C'est l'énigme du nouveau Conseil d'Etat fribourgeois. Quel sera le registre d'Erwin Jutzet? Celui d'un ténor, ou au contraire d'un simple choriste ne décollant pas les yeux d'une partition écrite par d'autres chefs d'orchestre?

Le socialiste trouble les pronostics. Car si son expérience et son bagage parlent en sa faveur, la campagne électorale qui vient de s'achever a vu s'exprimer un homme malhabile, apparemment sans jus, et dévoilant de criantes lacunes sur les dossiers de politique cantonale. Un homme qui doit son élection avant tout à la démonstration de force de la gauche dans les principales villes du canton (LT du 27.11.2006).

Manque de charisme, d'engagement, de motivation... Dans le camp bourgeois, on a la dent dure lorsqu'il s'agit de qualifier la performance du Singinois, notamment lors des débats de radio ou de télévision. Y compris dans son propre district, où l'on estime qu'il va uniquement «chercher au gouvernement une rente pour ses vieux jours». Un argument qui le fait bondir: «Cette attaque est ridicule. Avec ma nouvelle fonction, mon salaire va diminuer par rapport à ce que je gagne actuellement», plaide Erwin Jutzet. A 55 ans, l'avocat de Schmitten (FR) assure qu'il a plus que jamais le feu sacré. «Je vais m'engager à 100%. C'est vrai que je n'ai peut-être pas, comme d'autres, l'appétit du pouvoir. Je vais intégrer le collège en toute sérénité», relève-t-il.

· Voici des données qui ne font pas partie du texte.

  Glycine <=> Ammonia. Glycine + Tetrahydrofolate + NAD+ <=> 5,10-Methylenetetrahydrofolate + Ammonia + CO2 + NADH + H+ (R01221, EC 1.4.1.27). Catalysed by glycine cleavage system P protein (glycine dehydrogenase) subunit 1: gcvPA (BaLi_c27160); glycine cleavage system P protein (glycine dehydrogenase) subunit 2: gcvPB (BaLi_c27150); dihydrolipoyl dehydrogenase: acoL (BaLi_c09560), pdhD (BaLi_c17120), lpdV (BaLi_c26670); glycine cleavage system T protein (aminomethyltransferase): gcvT (BaLi_c27170); glycine cleavage system H protein: gcvH (BaLi_c35260).
  4-Hydroxy-3-polyprenylbenzoate <=> 2-Polyprenylphenol. 2-Polyprenylphenol + CO2 <=> 4-Hydroxy-3-polyprenylbenzoate (R04985, EC 4.1.1.98). Catalysed by flavin prenyltransferase: bsdB.
  2-Methoxy-6-all-trans-polyprenyl-1,4-benzoquinol <=> 5-Methoxy-2-methyl-3-(all-trans-polyprenyl)benzene-1,4-diol. S-Adenosyl-L-methionine + 2-Methoxy-6-all-trans-polyprenyl-1,4-benzoquinol <=> S-Adenosyl-L-homocysteine + 5-Methoxy-2-methyl-3-(all-trans-polyprenyl)benzene-1,4-diol (R09737, EC 2.1.1.201). Catalysed by demethylmenaquinone methyltransferase / 2-methoxy-6-polyprenyl-1,4-benzoquinol methylase: menH1.
  D-Fructose 6-phosphate <=> D-Mannose 6-phosphate. D-Mannose 6-phosphate <=> D-Fructose 6-phosphate (R00772, EC 5.3.1.8). Catalysed by mannose-6-phosphate isomerase: manA (BaLi_c21730), pmi (BaLi_c38340).
  Anthraniloyl-CoA <=> 2-Methylquinolin-4-ol. Anthraniloyl-CoA + 2 Malonyl-CoA <=> 2-Methylquinolin-4-ol + 3 CO2 + 3 CoA (R12049, EC 2.3.1.-). Catalysed by acyl carrier protein: acpP (BaLi_c18460).
  Indoleglycerol phosphate <=> Indole. Indoleglycerol phosphate <=> Indole + D-Glyceraldehyde 3-phosphate (R02340, EC 4.2.1.20). Catalysed by tryptophan synthase alpha chain: trpA; tryptophan synthase beta chain: trpB.
  L-Methionine <=> S-Adenosyl-L-methionine. Orthophosphate + Diphosphate + S-Adenosyl-L-methionine <=> ATP + L-Methionine + H2O (R00177, EC 2.5.1.6). Catalysed by S-adenosylmethionine synthetase: metK (BaLi_c32670).
  Fe-coproporphyrin III <=> Heme. Fe-coproporphyrin III + 2 S-Adenosyl-L-methionine <=> Heme + 2 CO2 + 2 5'-Deoxyadenosine + 2 L-Methionine (R12002, EC 1.3.98.6). Catalysed by AdoMet-dependent heme synthase: BaLi_c21430.
  Fe-coproporphyrin III <=> Heme. Fe-coproporphyrin III + 2 Hydrogen peroxide <=> Heme + 2 CO2 + 4 H2O (R11522, EC 1.3.98.5). Catalysed by hydrogen peroxide-dependent heme synthase: ywfI (BaLi_c40120).
  L-Arogenate <=> L-Phenylalanine. L-Arogenate <=> L-Phenylalanine + H2O + CO2 (R00691, EC 4.2.1.51). Catalysed by prephenate dehydratase: pheA.
  Cadaverine => N-Hydroxycadaverine. Cadaverine + FADH2 + Oxygen <=> N-Hydroxycadaverine + FAD + H2O (R13598, EC 1.14.13.-). Catalysed by putrescine/cadaverine/1,3-diaminopropane N-hydroxylase: BaLi_c13190.
  trans,trans-Farnesyl diphosphate <=> di-trans,poly-cis-Undecaprenyl diphosphate. trans,trans-Farnesyl diphosphate + 8 Isopentenyl diphosphate <=> di-trans,poly-cis-Undecaprenyl diphosphate + 8 Diphosphate (R06447, EC 2.5.1.31). Catalysed by undecaprenyl diphosphate synthase: uppS (BaLi_c19080).
  trans,trans-Farnesyl diphosphate <=> all-trans-Heptaprenyl diphosphate. trans,trans-Farnesyl diphosphate + 4 Isopentenyl diphosphate <=> all-trans-Heptaprenyl diphosphate + 4 Diphosphate (R09247, EC 2.5.1.30). Catalysed by heptaprenyl diphosphate synthase component 1: hepS (BaLi_c25000); heptaprenyl diphosphate synthase component 2: hepT (BaLi_c24980).
  Acyl-carrier protein + Malonyl-CoA <=> Malonyl-[acyl-carrier protein]. Malonyl-CoA + Acyl-carrier protein <=> CoA + Malonyl-[acyl-carrier protein] (R01626, EC 2.3.1.39). Catalysed by [acyl-carrier-protein] S-malonyltransferase: fabD (BaLi_c18440).
  Acetyl-CoA <=> Malonyl-CoA. ATP + Acetyl-CoA + HCO3- <=> ADP + Orthophosphate + Malonyl-CoA (R00742, EC 6.4.1.2). Catalysed by acetyl-CoA carboxylase, biotin carboxylase subunit: yngHA (BaLi_c22140), accC (BaLi_c26910); acetyl-CoA carboxylase carboxyl transferase subunit alpha: accA (BaLi_c31500); acetyl-CoA carboxylase carboxyl transferase subunit beta: accD (BaLi_c31510); acetyl-CoA carboxylase biotin carboxyl carrier protein: yngHB (BaLi_c22130), accB (BaLi_c26920).
  Acetaldehyde <=> Acetate. Acetaldehyde + NAD+ + H2O <=> Acetate + NADH + H+ (R00710, EC 1.2.1.3). Catalysed by aldehyde dehydrogenase (NAD+): dhaS (BaLi_c23350), ywdH (BaLi_c40250).
  Acetate <=> Acetyl-CoA. ATP + Acetate + CoA <=> AMP + Diphosphate + Acetyl-CoA (R00235, EC 6.2.1.1). Catalysed by acetyl-CoA synthetase: acsA1 (BaLi_c22090), ytcI (BaLi_c31760), acsA2 (BaLi_c31890).
Tryptophan synthesis in Listeria monocytogenes
Subsystem of Listeria_monocytogenes_FSL_J1-194_SEED_model (yw595/SEED), a genome-scale metabolic model of Listeria monocytogenes. It holds 9 reactions and 10 genes.

- L-Glutamine + Chorismate → Pyruvate + L-Glutamate + H+ + Anthranilate in the cytosol. Chorismate pyruvate-lyase (amino-accepting) (EC 4.1.3.27), encoded by (peg.1594 and peg.1595) or (peg.1594 and peg.1596) or (peg.1594 and peg.1597).
- Anthranilate + PRPP → PPi + N-5-phosphoribosyl-anthranilate in the cytosol. N-(5-Phospho-D-ribosyl)anthranilate:pyrophosphate (EC 2.4.2.18), encoded by peg.1593.
- N-5-phosphoribosyl-anthranilate ⇌ 1-(2-carboxyphenylamino)-1-deoxyribulose 5-phosphate in the cytosol. N-(5-Phospho-beta-D-ribosyl)anthranilate ketol-isomerase (EC 5.3.1.24), encoded by peg.1591.
- H+ + 1-(2-carboxyphenylamino)-1-deoxyribulose 5-phosphate → H2O + CO2 + Indoleglycerol phosphate in the cytosol. 1-(2-Carboxyphenylamino)-1-deoxy-D-ribulose-5-phosphate (EC 4.1.1.48), encoded by peg.1592.
- L-Serine + Indoleglycerol phosphate ⇌ H2O + L-Tryptophan + Glyceraldehyde3-phosphate in the cytosol. L-Serine hydro-lyase (adding indoleglycerol-phosphate) (EC 4.2.1.20), encoded by peg.1589 and peg.1590.
- L-Serine + indol ⇌ H2O + L-Tryptophan in the cytosol. L-Serine hydro-lyase (adding indoleglycerol-phosphate) (EC 4.2.1.122, 4.2.1.20), encoded by peg.1589 and peg.1590.
- Indoleglycerol phosphate ⇌ Glyceraldehyde3-phosphate + indol in the cytosol. (1S,2R)-1-C-(indol-3-yl)glycerol 3-phosphate (EC 4.2.1.20), encoded by peg.1589 and peg.1590.
- phosphoribosylformiminoaicar-phosphate ⇌ phosphoribulosylformimino-AICAR-phosphate in the cytosol. N-(5'-Phospho-D-ribosylformimino)-5-amino-1- (EC 5.3.1.16), encoded by peg.230.
- NH3 + Chorismate → H2O + Pyruvate + H+ + Anthranilate in the cytosol. Chorismate pyruvate-lyase (amino-accepting) (EC 4.1.3.27), encoded by (peg.1594 and peg.1595) or (peg.1594 and peg.1596) or (peg.1594 and peg.1597).

Genes: peg.1592, peg.1589, peg.1590, peg.1594, peg.1595, peg.1596, peg.1597, peg.230, peg.1593, peg.1591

Elu au terme d'un scrutin à suspense - au cours du dépouillement, il a lui-même pensé, à un certain moment, avoir perdu la partie -, Erwin Jutzet aurait dû s'éviter ces frayeurs. Ancien président du Grand Conseil, il avait gagné l'estime de ses pairs par sa façon de mener l'assemblée. Conseiller national depuis 1995, président de deux commissions fédérales, il bénéficiait d'une notoriété qui le mettait à l'abri d'un accident.

Intouchable?

Paradoxalement, cela lui a certainement joué un mauvais tour. Inconsciemment, il se sera cru intouchable. Au point d'ignorer les signaux d'alerte. En juin, lors de la nomination des candidats au congrès socialiste, ses camarades avaient pourtant déjà été surpris qu'il axe son plaidoyer d'investiture sur son expérience internationale - il fit notamment part d'une rencontre avec Kofi Annan. Ils le seront davantage encore lors de la préparation de la campagne, durant laquelle il manqua une séance sur deux.

«Pourquoi aurais-je dû me préparer? J'ai mené les choses à ma manière, en allant notamment là où il fallait être. Dans les marchés, par exemple», raconte-t-il.

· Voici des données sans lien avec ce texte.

Reaction sequence 15
(1) Geranylgeranyl diphosphate <=> Prephytoene diphosphate. 2 Geranylgeranyl diphosphate <=> Diphosphate + Prephytoene diphosphate (R02065, EC 2.5.1.32). Catalysed by 15-cis-phytoene synthase: CEQ15_10465.
(2) Prephytoene diphosphate <=> 15-cis-Phytoene. Prephytoene diphosphate <=> Diphosphate + 15-cis-Phytoene (R04218, EC 2.5.1.32). Catalysed by 15-cis-phytoene synthase: CEQ15_10465.
(3) 15-cis-Phytoene <=> 15,9'-dicis-Phytofluene. Reaction R09653. No gene of this genome is placed on this step.
(4) 15,9'-dicis-Phytofluene <=> 9,15,9'-tricis-zeta-Carotene. Reaction R09654. No gene of this genome is placed on this step.
(5) 9,15,9'-tricis-zeta-Carotene <=> 9,9'-dicis-zeta-Carotene. Reaction R09655. No gene of this genome is placed on this step.
(6) 9,9'-dicis-zeta-Carotene <=> 7,9,9'-tricis-Neurosporene. Reaction R09656. No gene of this genome is placed on this step.
(7) 7,9,9'-tricis-Neurosporene <=> 7,9,7',9'-tetracis-Lycopene. Reaction R09658. No gene of this genome is placed on this step.
(8) 7,9,7',9'-tetracis-Lycopene <=> Lycopene. Reaction R07512. No gene of this genome is placed on this step.
(9) From the product of step 2: 15-cis-Phytoene <=> all-trans-Phytofluene. 15-cis-Phytoene + Acceptor <=> all-trans-Phytofluene + Reduced acceptor (R09692, EC 1.3.99.28, 1.3.99.29, 1.3.99.31). Catalysed by phytoene desaturase: CEQ15_10470.
(10) all-trans-Phytofluene <=> all-trans-zeta-Carotene. all-trans-Phytofluene + Acceptor <=> all-trans-zeta-Carotene + Reduced acceptor (R04787, EC 1.3.99.28, 1.3.99.29, 1.3.99.31). Catalysed by phytoene desaturase: CEQ15_10470.
(11) all-trans-zeta-Carotene <=> all-trans-Neurosporene. all-trans-zeta-Carotene + Reduced acceptor + Oxygen <=> all-trans-Neurosporene + 2 H2O + Acceptor (R04798, EC 1.3.99.26, 1.3.99.28, 1.3.99.31). Catalysed by phytoene desaturase: CEQ15_10470.
(12) all-trans-Neurosporene <=> Lycopene. all-trans-Neurosporene + Reduced acceptor + Oxygen <=> Lycopene + Acceptor + 2 H2O (R04800, EC 1.3.99.26, 1.3.99.31). Catalysed by phytoene desaturase: CEQ15_10470.

Reaction sequence 16
(1) IMP <=> Xanthosine 5'-phosphate. IMP + NAD+ + H2O <=> Xanthosine 5'-phosphate + NADH + H+ (R01130, EC 1.1.1.205). Catalysed by IMP dehydrogenase: CEQ15_16250.
(2) Xanthosine 5'-phosphate <=> GMP. ATP + Xanthosine 5'-phosphate + Ammonia <=> AMP + Diphosphate + GMP (R01230, EC 6.3.5.2). Catalysed by GMP synthase (glutamine-hydrolysing): CEQ15_03025. Alternatively: ATP + Xanthosine 5'-phosphate + L-Glutamine + H2O <=> AMP + Diphosphate + GMP + L-Glutamate (R01231, EC 6.3.5.2). Catalysed by GMP synthase (glutamine-hydrolysing): CEQ15_03025.
(3) GMP <=> GDP. ATP + GMP <=> ADP + GDP (R00332, EC 2.7.4.8). Catalysed by guanylate kinase: CEQ15_14660.
(4) GDP <=> GTP. ATP + GDP <=> ADP + GTP (R00330, EC 2.7.4.6). Catalysed by nucleoside-diphosphate kinase: CEQ15_04725.

Reaction sequence 17
(1) UMP <=> UDP. ATP + UMP <=> ADP + UDP (R00158, EC 2.7.4.22). Catalysed by uridylate kinase: CEQ15_05540.
(2) UDP <=> UTP. ATP + UDP <=> ADP + UTP (R00156, EC 2.7.4.6). Catalysed by nucleoside-diphosphate kinase: CEQ15_04725.
(3) UTP <=> CTP. ATP + UTP + Ammonia <=> ADP + Orthophosphate + CTP (R00571, EC 6.3.4.2). Catalysed by CTP synthase: CEQ15_15140. Alternatively: ATP + UTP + L-Glutamine + H2O <=> ADP + Orthophosphate + CTP + L-Glutamate (R00573, EC 6.3.4.2). Catalysed by CTP synthase: CEQ15_15140.
(4) CTP <=> CDP. ATP + CDP <=> ADP + CTP (R00570, EC 2.7.4.6). Catalysed by nucleoside-diphosphate kinase: CEQ15_04725.

Reaction sequence 18
(1) L-Aspartate <=> Iminoaspartate. L-Aspartate + Oxygen <=> Iminoaspartate + Hydrogen peroxide (R00481, EC 1.4.3.16). Catalysed by L-aspartate oxidase: nadB (CEQ15_19600).
(2) Iminoaspartate <=> Quinolinate. Quinolinate + 2 H2O + Orthophosphate <=> Iminoaspartate + Glycerone phosphate (R04292, EC 2.5.1.72). Catalysed by quinolinate synthase: CEQ15_14665.
(3) Quinolinate <=> Nicotinate D-ribonucleotide. Nicotinate D-ribonucleotide + Diphosphate + CO2 <=> Quinolinate + 5-Phospho-alpha-D-ribose 1-diphosphate (R03348, EC 2.4.2.19). Catalysed by nicotinate-nucleotide pyrophosphorylase (carboxylating): nadC (CEQ15_19595).
(4) Nicotinate D-ribonucleotide <=> Deamino-NAD+. ATP + Nicotinate D-ribonucleotide <=> Diphosphate + Deamino-NAD+ (R03005, EC 2.7.7.18). Catalysed by nicotinate-nucleotide adenylyltransferase: CEQ15_20635.
(5) Deamino-NAD+ <=> NAD+. ATP + Deamino-NAD+ + Ammonia <=> AMP + Diphosphate + NAD+ (R00189, EC 6.3.1.5). Catalysed by NAD+ synthase: nadE (CEQ15_12900).
iMP240 (Fxe/biomodels): Purine and Pyrimidine Biosynthesis
Organism: an organism or community that the file does not name
21 reactions and 16 genes.

- L-Aspartate_C4H6NO4 + Carbamoyl phosphate_CH2NO5P => N Carbamoyl L aspartate + H+_H + Phosphate_HO4P in the cytosol. aspartate carbamoyltransferase (EC 2.1.3.2), encoded by BLBBGE_317.
- (S)-Dihydroorotate_C5H5N2O4 + H2O_H2O <=> N Carbamoyl L aspartate + H+_H in the cytosol. Dihydroorotase (EC 3.5.2.3), encoded by BLBBGE_317.
- H+_H + Orotidine 5'-phosphate_C10H10N2O11P => CO2_CO2 + UMP_C9H11N2O9P in the cytosol. orotidine-5'apos-phosphate decarboxylase (EC 4.1.1.23), encoded by BLBBGE_512.
- (S)-Dihydroorotate_C5H5N2O4 + Menaquinone 8_C51H72O2 => Menaquinol 8_C51H74O2 + Orotate_C5H3N2O4 in the cytosol. dihydroorotic acid (menaquinone-8) (EC 1.3.5.2), encoded by BLBBGE_513.
- Orotate_C5H3N2O4 + 5-Phospho-alpha-D-ribose 1-diphosphate_C5H8O14P3 => Orotidine 5'-phosphate_C10H10N2O11P + Diphosphate_HO7P2 in the cytosol. orotate phosphoribosyltransferase (EC 2.4.2.10), encoded by BLBBGE_512.
- N6-(1,2-Dicarboxyethyl)-AMP_C14H14N5O11P => AMP_C10H12N5O7P + Fumarate_C4H2O4 in the cytosol. adenylsuccinate lyase (EC 4.3.2.2), encoded by BLBBGE_487.
- (S)-2-[5-Amino-1-(5-phospho-D-ribosyl)imidazole-4-carboxamido]succinate_C13H15N4O12P => 5-Amino-1-(5-Phospho-D-ribosyl)imidazole-4-carboxamide_C9H13N4O8P + Fumarate_C4H2O4 in the cytosol. adenylosuccinate lyase (EC 4.3.2.2), encoded by BLBBGE_487.
- 10-Formyltetrahydrofolate_C20H21N7O7 + 5-Amino-1-(5-Phospho-D-ribosyl)imidazole-4-carboxamide_C9H13N4O8P => 5-Formamido-1-(5-phospho-D-ribosyl)imidazole-4-carboxamide_C10H13N4O9P + 5,6,7,8-Tetrahydrofolate_C19H21N7O6 in the cytosol. phosphoribosylaminoimidazolecarboxamide formyltransferase (EC 2.1.2.3), encoded by BLBBGE_480.
- 5-Formamido-1-(5-phospho-D-ribosyl)imidazole-4-carboxamide_C10H13N4O9P => H2O_H2O + IMP_C10H11N4O8P in the cytosol. IMP cyclohydrolase (EC 3.5.4.10), encoded by BLBBGE_480.
- ATP_C10H12N5O13P3 + L-Glutamine_C5H10N2O3 + H2O_H2O + UTP_C9H11N2O15P3 => ADP_C10H12N5O10P2 + CTP_C9H12N3O14P3 + L-Glutamate_C5H8NO4 + 2 H+_H + Phosphate_HO4P in the cytosol. CTP synthase (glutamine) (EC 6.3.4.2), encoded by BLBBGE_219.
- L-Glutamine_C5H10N2O3 + H2O_H2O + 5-Phospho-alpha-D-ribose 1-diphosphate_C5H8O14P3 => L-Glutamate_C5H8NO4 + Diphosphate_HO7P2 + 5-Phospho-beta-D-ribosylamine_C5H11NO7P in the cytosol. glutamine phosphoribosyldiphosphate amidotransferase (EC 2.4.2.14), encoded by BLBBGE_483.
- ATP_C10H12N5O13P3 + Glycine_C2H5NO2 + 5-Phospho-beta-D-ribosylamine_C5H11NO7P => ADP_C10H12N5O10P2 + N1-(5-Phospho-D-ribosyl)glycinamide_C7H14N2O8P + H+_H + Phosphate_HO4P in the cytosol. phosphoribosylglycinamide synthase (EC 6.3.4.13), encoded by BLBBGE_479.
- 10-Formyltetrahydrofolate_C20H21N7O7 + N1-(5-Phospho-D-ribosyl)glycinamide_C7H14N2O8P => N2-Formyl-N1-(5-phospho-D-ribosyl)glycinamide_C8H13N2O9P + H+_H + 5,6,7,8-Tetrahydrofolate_C19H21N7O6 in the cytosol. phosphoribosylglycinamide formyltransferase (EC 2.1.2.2), encoded by BLBBGE_481.
- ATP_C10H12N5O13P3 + N2-Formyl-N1-(5-phospho-D-ribosyl)glycinamide_C8H13N2O9P + L-Glutamine_C5H10N2O3 + H2O_H2O => ADP_C10H12N5O10P2 + 2-(Formamido)-N1-(5-phospho-D-ribosyl)acetamidine_C8H15N3O8P + L-Glutamate_C5H8NO4 + H+_H + Phosphate_HO4P in the cytosol. phosphoribosylformylglycinamidine synthase (EC 6.3.5.3), encoded by BLBBGE_486.
- ATP_C10H12N5O13P3 + 2-(Formamido)-N1-(5-phospho-D-ribosyl)acetamidine_C8H15N3O8P => ADP_C10H12N5O10P2 + 5-amino-1-(5-phospho-D-ribosyl)imidazole_C8H12N3O7P + 2 H+_H + Phosphate_HO4P in the cytosol. phosphoribosylaminoimidazole synthase (EC 6.3.3.1), encoded by BLBBGE_482.
- 5-amino-1-(5-phospho-D-ribosyl)imidazole_C8H12N3O7P + ATP_C10H12N5O13P3 + Bicarbonate_CHO3 => 5-phosphoribosyl-5-carboxyaminoimidazole_C9H11N3O9P + ADP_C10H12N5O10P2 + H+_H + Phosphate_HO4P in the cytosol. phosphoribosylaminoimidazole carboxylase (EC 6.3.4.18), encoded by BLBBGE_485.
- 5-phosphoribosyl-5-carboxyaminoimidazole_C9H11N3O9P => 5-amino-1-(5-phospho-D-ribosyl)imidazole-4-carboxylate_C9H11N3O9P in the cytosol. phosphoribosylaminoimidazole carboxylase (mutase rxn) (EC 5.4.99.18), encoded by BLBBGE_485.
- 5-amino-1-(5-phospho-D-ribosyl)imidazole-4-carboxylate_C9H11N3O9P + L-Aspartate_C4H6NO4 + ATP_C10H12N5O13P3 => (S)-2-[5-Amino-1-(5-phospho-D-ribosyl)imidazole-4-carboxamido]succinate_C13H15N4O12P + ADP_C10H12N5O10P2 + H+_H + Phosphate_HO4P in the cytosol. phosphoribosylaminoimidazolesuccinocarboxamide synthase (EC 6.3.2.6), encoded by BLBBGE_484.
- ATP_C10H12N5O13P3 + L-Glutamine_C5H10N2O3 + H2O_H2O + Xanthosine 5'apos-phosphate_C10H11N4O9P => AMP_C10H12N5O7P + L-Glutamate_C5H8NO4 + GMP_C10H12N5O8P + 2 H+_H + Diphosphate_HO7P2 in the cytosol. GMP synthase (EC 6.3.5.2), encoded by BLBBGE_478.
- H2O_H2O + IMP_C10H11N4O8P + Nicotinamide adenine dinucleotide_C21H26N7O14P2 => H+_H + Nicotinamide adenine dinucleotide - reduced_C21H27N7O14P2 + Xanthosine 5'apos-phosphate_C10H11N4O9P in the cytosol. IMP dehydrogenase (EC 1.1.1.205), encoded by BLBBGE_160.
- L-Aspartate_C4H6NO4 + GTP_C10H12N5O14P3 + IMP_C10H11N4O8P => N6-(1,2-Dicarboxyethyl)-AMP_C14H14N5O11P + GDP_C10H12N5O11P2 + 2 H+_H + Phosphate_HO4P in the cytosol. adenylosuccinate synthase (EC 6.3.4.4), encoded by BLBBGE_488.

Le problème, c'est qu'en agissant ainsi, il a paru peu concerné par les problématiques de la politique fribourgeoise. «C'est vrai que siégeant sous la Coupole, je ne maîtrise pas tous les dossiers cantonaux. En revanche, je connais les enjeux fédéraux, et mes contacts à Berne seront utiles au canton. J'admets également avoir été faible au débat de la TSR. Mais c'était le siège de ma colistière, Anne-Claude Demierre, qui était visé par les radicaux. Elle a, de ce fait, été davantage que moi sous les feux de la rampe», analyse-t-il.

Elu malgré tout au gouvernement, Erwin Jutzet doit maintenant prouver que lui, le parlementaire au long cours (quinze ans au Grand Conseil et onze au National), est capable d'endosser l'habit d'homme d'Etat. Qu'il n'est pas ce «has been» qui ferait mieux de rester à Berne, comme il l'a entendu lui-même dans un bus.

«Campagne désastreuse»

«Il a le format, l'intelligence, l'héritage politique. Malgré sa campagne désastreuse, je lui donne une wild card. J'ose espérer qu'il fera un bon conseiller d'Etat», lance Charly Haenni, président du Parti libéral-radical. Et de poursuivre: «Mais pour cela, il faut qu'il trouve une dynamique, qu'il ait envie de remplir la fonction.»

Erwin Jutzet promet qu'il ne décevra pas les attentes. Il demande simplement qu'on lui laisse un temps d'adaptation, qui, selon lui, a par exemple été nécessaire à Ruth Lüthi, «devenue par la suite une personnalité influente du gouvernement fribourgeois». Sera-ce également son cas? «Je vais commencer modestement», se borne-t-il à répondre. On le croit sur parole.